Afortunadamente a uno nunca le falta Dios. Un amigo del alma me depositó una plata. Un compañero de trabajo de Caracas también me transfirió un dinero. No fue mucho pero el solo gesto a uno le reconforta y le hace feliz. Y por supuesto, Fe y Alegría no me desamparó y me acompañó como lo ha hecho en estos 30 y pico de años que llevamos en este matrimonio que intenta demostrar que otra educación y otra comunicación es posible.

A mis 52 años, hipertenso e irresponsable con mi propia salud no me quedó más remedio que acatar todas las indicaciones médicas. Cada día que pasaba pensaba en mis pulmones. Creo que nunca había hecho tan conciente aquello de: inspire y expire. Tomaba aire y soltaba aire a través de unos ejercicios matutinos luego de mis dosis respectivas de dos potecitos de push.

Tuve miedo. Claro que me dio temor la posibilidad de perder la vida. Pero allí estaba tendido sobre una cama. Alejado de la rutina de todos los días. De las carreras en mis madrugadas a la radio. Detrás de las noticias y su contexto. Pariendo la gasolina para ir al canal 11 para las entrevistas diarias. Completando la plata para la arepa y el “salado” y poder alimentar a mi familia. Todo eso en pausa.

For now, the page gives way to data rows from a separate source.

ABC-type xenobiotic transporter activity
Caenorhabditis elegans, Gene Ontology annotations

Catalysis of the reaction: ATP + H2O + xenobiotic(in) = ADP + phosphate + xenobiotic(out).

Identifier: GO:0008559
Synonyms: ATP-dependent xenobiotic transmembrane transporter activity; xenobiotic transmembrane transporting ATPase activity
Parent terms: is a xenobiotic transmembrane transporter activity; is a ABC-type transporter activity
Aspect: molecular function
Evidence codes: IEA electronic annotation

Genes annotated directly (3):
- pgp-1 (Multidrug resistance protein pgp-1): enables, IEA
- pgp-2 (ABC-type xenobiotic transporter): enables, IEA
- pgp-3 (Multidrug resistance protein pgp-3): enables, IEA
Set: HP_RENAL_TUBULAR_ATROPHY
Species: Homo sapiens
Database: MSigDB 2026.2.Hs, Human Phenotype Ontology
Description: Renal tubular atrophy. The presence of renal tubules with thick redundant basement membranes, or a reduction of greater than 50% in tubular diameter compared to surrounding non-atrophic tubules. [https://orcid.org/0000-0002-0736-9199, PMID:27211375]
Exact source: HP:0000092

Members (23):
- APOA4 (apolipoprotein A4)
- CEP83 (centrosomal protein 83)
- CLCN5 (Cl-/H+ antiporter 5)
- DGKE (diacylglycerol kinase epsilon)
- EXOC3L2 (exocyst complex component 3 like 2)
- GLIS2 (GLIS family zinc finger 2)
- ITGA3 (integrin subunit alpha 3)
- MUC1 (mucin 1, cell surface associated)
- MYO1E (myosin IE)
- NPHP1 (nephrocystin 1)
- NPHP3 (nephrocystin 3)
- NPHP4 (nephrocystin 4)
- NPHS1 (NPHS1 adhesion molecule, nephrin)
- NUP107 (nucleoporin 107)
- NUP133 (nucleoporin 133)
- OAS2 (2'-5'-oligoadenylate synthetase 2)
- REN (renin)
- RPGRIP1L (RPGRIP1 like)
- TMEM67 (transmembrane protein 67)
- UMOD (uromodulin)
- VPS33A (VPS33A core subunit of CORVET and HOPS complexes)
- VPS33B (VPS33B late endosome and lysosome associated)
- XPNPEP3 (X-prolyl aminopeptidase 3)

Iba al baño y me cansaba. Iba a almorzar y me cansaba. Por eso me quedé tranquilo y me lo tomé con soda. Fueron dos largos meses en reposo. Aproveché para leer esos libros que siempre voy dejando en el camino rezagados.

Y aquí estoy. Una vez más dándole gracias a la vida. A papá Dios y toda su corte celestial. A mi enfermera… mi esposa con ojeras que no se despegó de mí. Mis hermanas, hermano, sobrinos, cuñados y mi papá. Mis amigos. Mis compañeros de trabajo. Mi hija Amanda. Mi hijo Joaquín desde el cielo junto a mi mamá Bartola. Todos y todas. Gracias.